Now, that I have established the basics in comparative law methodology, it is time to bring everything together. Therefore, in this post, I will illustrate what steps a comparative law study should follow.
Preliminary Step: Determine the Scope
Typical questions to ask are: How far shall the comparison go? Shall it encompass all legal systems of the world or only a subset of them? Shall it compare a whole legal systems or only specific legal issues? There is no given answer as to which scope to choose. It all depends on your personal strategic goals and resources.
First Step: Get a Concept
Typical questions to ask are: Shall the comparison be intra- or cross-cultural? What legal aspects are to be compared: structures, institutions, functions? At this point, I would also decide what comparative methodology to apply, i.e. functionalism, comparative law and economics, comparative cultures, or a combination thereof.
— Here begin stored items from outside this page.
MNXR200579: reaction in the MetaNetX namespace

Reaction: L-threonine (MNXM142) + a tRNAVal (MNXM90885) = an L-threonyl-[tRNAVal] (MNXM1563144) + H2O (WATER)
Not balanced or not checked.
Compounds:
- L-threonine (MNXM142; chebi:57926), C4H9NO3, charge 0, SMILES C[C@@H](O)[C@H]([NH3+])C(=O)[O-]
- a tRNAVal (MNXM90885; metacycM:VAL-tRNAs), C28H34N11O21P3*, charge -3, SMILES [*]OP(=O)([O-])OC[C@H]1O[C@@H](N2C=CC(N)=NC2=O)[C@H](O)[C@@H]1OP(=O)([O-])OC[C@H]1O[C@@H](N2C=CC(N)=NC2=O)[C@H](O)[C@@H]1OP(=O)([O-])OC[C@H]1O[C@@H](N2C=NC3=C(N)N=CN=C32)[C@H](O)[C@@H]1O
- an L-threonyl-[tRNAVal] (MNXM1563144; metacycM:Thr-charged-Val-tRNAs), C32H42N12O23P3*, charge -2, SMILES [*]OP(=O)([O-])OC[C@H]1O[C@@H](N2C=CC(N)=NC2=O)[C@H](O)[C@@H]1OP(=O)([O-])OC[C@H]1O[C@@H](N2C=CC(N)=NC2=O)[C@H](O)[C@@H]1OP(=O)([O-])OC[C@H]1O[C@@H](N2C=NC3=C(N)N=CN=C32)[C@H](OC(=O)[C@@H]([NH3+])[C@@H](C)O)[C@@H]1O
- H2O (WATER; mnx:WATER), H2O, charge 0, SMILES [H]O[H]
EC numbers: 3.1.1

The same reaction in each source database:
- MetaCyc RXN0-7430: an L-threonyl-[tRNAVal] + H2O => a tRNAVal + L-threonine + H+
MNXR120713: reaction in the MetaNetX namespace

Reaction: an aryl-carrier protein + 3-hydroxyquinaldate adenylate = a 3-hydroxyquinaldyl-[aryl-carrier protein] + H(+) + AMP
Mass and charge balanced.
Compounds:
- an aryl-carrier protein (MNXM1089678; metacycM:Aryl-Carrier-Proteins), C14H25N3O8PS*2, charge -1, SMILES [*]N[C@@H](COP(=O)([O-])OCC(C)(C)[C@@H](O)C(=O)NCCC(=O)NCCS)C([*])=O
- 3-hydroxyquinaldate adenylate (MNXM164241; metacycM:CPD-18559), C20H18N6O9P, charge -1, SMILES NC1=NC=NC2=C1N=CN2[C@@H]1O[C@H](COP(=O)([O-])OC(=O)C2=NC3=CC=CC=C3C=C2O)[C@@H](O)[C@H]1O
- a 3-hydroxyquinaldyl-[aryl-carrier protein] (MNXM164242; metacycM:3-hydroxyquinaldyl-ACP), C24H30N4O10PS*2, charge -1, SMILES [*]N[C@@H](COP(=O)([O-])OCC(C)(C)[C@@H](O)C(=O)NCCC(=O)NCCSC(=O)C1=NC2=CC=CC=C2C=C1O)C([*])=O
- H(+) (MNXM1; mnx:PROTON), H, charge 1, SMILES [H+]
- AMP (MNXM728294; chebi:456215), C10H12N5O7P, charge -2, SMILES NC1=NC=NC2=C1N=CN2[C@@H]1O[C@H](COP(=O)([O-])[O-])[C@@H](O)[C@H]1O
EC numbers: 2.3.1

The same reaction in each source database:
- MetaCyc RXN-17171: 3-hydroxyquinaldate adenylate + an aryl-carrier protein => a 3-hydroxyquinaldyl-[aryl-carrier protein] + AMP + H+
Candidate Homo sapiens genes, from OCR of the figure and alias matching: WNT10A, DKKL1, SMO, LRP6, LRP5, APC, CTNNB1, GSK3B, LEF1, TCF7, CD4
Candidate Mus musculus genes, from OCR of the figure and alias matching: Wnt10a, Dkkl1, Smo, Lrp6, Lrp5, Apc, Ctnnb1, Gsk3b, Lef1, Tcf7, Cd4

Caption: Kinetic changes in gene expression of selected components of the Wnt/β-catenin signaling pathway in aging CD8+ T cells. Wnt/β-catenin pathway was generated by Ingenuity Pathway analysis. Adjacent to each step of the pathway are the gene profile plots of old and young CD8+ T cells. Axis labels are the same as in . Red indicates up-regulated genes, blue down-regulated genes.
Paper: Comparative kinetic analyses of gene profiles of naïve CD4+ and CD8+ T cells from young and old animals reveal novel age-related alterations. Noweeda Mirza, et al. Aging Cell. ;10(5):853-867. PMC3919687, F5
Pathway figure: Kinetic changes in gene expression of selected components of the Wnt/Beta-catenin signaling pathway in aging CD8+ T cells
YMR1, IBA57, TTI2, MET5, RPS4A, YJR146W, HMS2, TRP3, MTR2, PIR1, OAC1, FBA1, ASK1, SFK1, AIM26, UGP1, MAE1, URA6, SKA1, ECM9, GLG1, BET3, MET1, PCK1, YCT1,
COF1, LDB18, YBT1, ISA1, AAT2, NFG1, FRE8, RPS0B, MNL2, UPS1, SSP120, COQ11, GSP1, YLR294C, TMA10, NUP2, TAL1, ILV5, ATG33, LEU3, ATR1, YML089C, UFO1, STB4, ARA2,
ARG80, ARG7, RIM9, SNO1, SNZ1, ILV2, ADE17, GID8, GAT2, YMR194C-A, ICY1, TOM40, BCH1, HOR7, YME2, SKP2, LYP1, NAR1, LAP3, PDR16, POP1, ADE12, RHO5, YNL179C, MPF1,
ESBP6, NAF1, DMA2, YNL115C, RPC19, LEU4, MET4, RAS2, HHT2, HHF2, ASI3, LYS9, BIO5, BIO3, BSC5, ARG8, RPS19A, MCH4, MSB4, MDY2, ZEO1, ADH1, MET22, MAM3, GPD2,
ARG1, GAL11, YAP7, HSP10, LEU9, ADE2, ORT1, MRM1, HIS3, WTM1, YOR302W, CPA1, MCH5, YOR314W-A, SFG1, FAA1, HSH49, PRO2, TEA1, SAM3, SAM4, KAR9, YPL264C, YAH1, ATG41,
HSP82, YAR1, YPL238C, YPL229W, PCL8, ETL1, RPL7B, ISU1, CAR1, SSU1, PDR12, LGE1, LEE1, SRL4, SKS1, RMI1, SUT2, GLN1, VMA13, YMC1, YPR063C, YPR064W, RPC40, DBF20, ASN1,
NCE102, TDA6, MRP2, MET16, NUT2, ILS1, COR1, ECM13, PDX3, QDR3, ZTA1, FMP23, TIP1, BAP2, ARG3, PRY3, NET1, TDH1, LYS20, YDR524C-B, YER053C-A, YER078W-A, YER175W-A, YGL007C-A, YHR022C-A,
LYS21, CMC4, SPO24, AAP1, YGR161W-C, YOR034C-A, YPR159C-A, PLS1, MIN7, YJL077W-A, MIN9, YDR524C-A, YEL008C-A, YER023C-A, YER087C-A, YFL015W-A, YHL002C-A, YHR063W-A, YHR070C-A, YJL020W-A, YLL047W, YNL097W-A, YOL085W-A, YOR161W-A, YPL250W-A

ChIP-seq (direct evidence; PMID 41086207). Condition: SC medium + 1microg/ml sulfometuron methyl (SM) to induce amino acid starvation. Genes bound (117):
YMC2, LYS2, ADH5, RTC2, HIS7, ARO4, MTC4, RIB5, HIS4, ILV6, THR4, GGC1, UGA3, IDP1, RTK1, LYS14, ARO1, HSP78, YDR341C, TRP4, PHO8, CAN1, GLN3, HOM3, HIS1,
PET117, ICL1, ARG56, ALD5, TRP2, TMT1, CAF16, LPD1, IRC7, ARO8, STR3, ATG1, ARO2, MET13, TOS8, AGA2, TRP5, LEU1, VHT1, CTT1, FOL2, RIM101, ARG4, YHI9, PCL5,
CIA2, MPC2, BAT1, NIT1, HIS5, VHR1, LYS1, ACO2, ILV3, BNA1, CPA2, STR2, SRY1, TRP3, YKL033W-A, SKA1, GLG1, HSU1, ISA1, AAT2, YLR152C, UPS1, BOP2, TMA10, ATG33,
ATR1, WAR1, STB4, ARG7, SNZ1, GID8, ICY1, URA10, DSS1, SKP2, ADE12, NPR1, ESBP6, LEU4, NCE103, BSC5, ARG8, MCH4, MET22, ARG1, IRC23, LEU9, ORT1, HIS3, ODC2,
TEA1, SAM4, YPL264C, ATG41, ISU1, SRL4, YMC1, ASN1, MET16, ATG13, SFT2, PDX3, QDR3, FMP23, BAP2, ARG3, ARG2

Northern blot - wt vs TF mutant (indirect evidence; Pascual-Ahuir 2001, PMID 11113177). Strain S288c. Condition: Osmotic stress. Genes positively regulated (1):
ATR1

lacZ - wt vs TF mutant (indirect evidence; Pascual-Ahuir 2001, PMID 11113177). Strain S288c. Condition: Osmotic stress. Genes positively regulated (1):
HAL1

Northern blot - wt vs TF mutant (indirect evidence; Valenzuela 2001, PMID 11244074). Strain S288c. Condition: Rapamycin treatment. Genes positively regulated (2):
DAL1, DAL5

lacZ - wt vs TF mutant (indirect evidence; Turner 2002, PMID 12024015). Strain S288c. Condition: cells grown in rich medium (ariginine-repressing conditions). Genes positively regulated (1):
ARG1

lacZ - wt vs TF mutant (indirect evidence; Riego 2002, PMID 12054566). Strain S288c. Condition: MM (2% ethanol) medium. Genes positively regulated (1):
GDH1

Northern blot - wt vs TF mutant (indirect evidence; Guaragnella 2003, PMID 12966084). Strain S288c. Condition: mid-log phase on YNBRcas medium. Genes positively regulated (1):
ATO3

lacZ - wt vs TF mutant (indirect evidence; Li 1992, PMID 1350780). Strain S288c. Condition: 3-aminotriazole. Genes positively regulated (1):
HIS4

Northern blot - wt vs TF mutant (indirect evidence; Li 1992, PMID 1350780). Strain S288c. Condition: YNB medium; mid-log phase. Genes positively regulated (1):
PRO1

Northern blot - wt vs TF mutant (indirect evidence; Lanker 1992, PMID 1505029). Strain T80. Condition: Minimal medium + excess lys/arg. Genes positively regulated (1):
KRS1

Proteomics - wt vs TF mutant (indirect evidence; Yin 2004, PMID 15274137). Strain S288c. Condition: SC-HIS medium + 3-aminotriazole. Genes negatively regulated (13):
TPI1, TDH3, ENO2, NRE1, FBA1, RAM2, RPC37, PDC1, CFF1, ASC1, DSK2, ADH1, SPE3

Northern blot - wt vs TF mutant (indirect evidence; Yoon 2004, PMID 15289616). Strain S288c. Condition: cells grown in synthetic medium without arginine, treated with sulfometuron methyl (induction of Gcn4 synthesis by isoleucine-valine starvation). Genes positively regulated (1):
ARG1

lacZ - wt vs TF mutant (indirect evidence; Velasco 2004, PMID 15590823). Strain S288c. Condition: Cells of the were grown on minimal medium with urea as the sole nitrogen source. At time zero of the experiment, the indicated amino acids were added at a 2 mM final concentration. After 2 h, cells were collected and beta-galactosidase activity was assayed. Genes negatively regulated (1):
AQR1

Microarray analysis - wt vs TF mutant (indirect evidence; Kleinschmidt 2005, PMID 15843968). Strain S288c. Condition: 3-aminotriazole. Genes negatively regulated (1):
PWP2

Northern blot - wt vs TF mutant (indirect evidence; Kleinschmidt 2005, PMID 15843968). Strain S288c. Condition: 3-aminotriazole. Genes positively regulated (4):
PSA1, CIS3, CWP2, CTS1

Northern blot - wt vs TF mutant (indirect evidence; Kleinschmidt 2005, PMID 15843968). Strain S288c. Condition: 3-aminotriazole. Genes negatively regulated (1):
ZUO1

Northern blot - wt vs TF mutant (indirect evidence; Subramanian 2005, PMID 15948949). Strain S288c. Condition: Minimal B medium upon glycine removal. Genes negatively regulated (5):
MET6, URA1, ADE2, GCV3, ADE1

Northern blot - wt vs TF mutant (indirect evidence; Subramanian 2005, PMID 15948949). Strain S288c. Condition: Minimal B medium upon glycine removal. Genes positively regulated (2):
MET3, YLR122C

Microarray analysis - wt vs TF mutant (indirect evidence; Conesa 2005, PMID 16166643). Strain YNN282. Condition: Constitutive derepression conditions;. Genes positively regulated (19):
HIS4, ARO3, HOM2, ARG56, TMT1, ARG4, BAT1, HIS5, CPA2, SRY1, ARG7, CTF13, SNO1, SNZ1, MTG1, LEU4, ARG8, ARG1, ARG3

Northern blot - wt vs TF mutant (indirect evidence; Kim 2005, PMID 16314536). Strain S288c. Condition: exposure to sulfometuron methyl. Genes positively regulated (2):
HIS4, TRP3

Northern blot - wt vs TF mutant (indirect evidence; Todeschini 2006, PMID 16352596). Strain S288c. Condition: SD medium. Genes positively regulated (1):
MET22

Western blot - wt vs TF mutant (indirect evidence; Belova 1992, PMID 1639254). Strain unknown. Genes positively regulated (2):
PHO5, PHO11

Northern blot - wt vs TF mutant (indirect evidence; Ishida 2006, PMID 16553884). Strain S288c. Condition: 3-aminotriazole. Genes positively regulated (2):
GLT1, UGA3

Second Step: Describe the Data
Now is the moment to compile factual research. Again, it is a matter of personal choice whether to focus on hard facts (e.g. norms) or soft issues (e.g. socio-economic problems). At this point, however, a proper classification is indispensable.
Third Step: Identify Similarities/Differences
Based on the data gathered during the previous step, one can now juxtapose all the similarities and differences found in step two.
Fourth Step: Explain Similarities/Differences
This phase probably depends most on the exact methodology chosen for the comparative work.
Fifth Step: Confirm the Theory
The final step of a comparative study should consist of some generalized statement. Usually, such a statement will formulate a suggestion for improvement or it would demonstrate the general applicability of the study.
Esin Örücü, Methodology of comparative law, in ELGAR ENCYCLOPEDIA OF COMPARATIVE LAW 442-454 (Jan M. Smits 2006).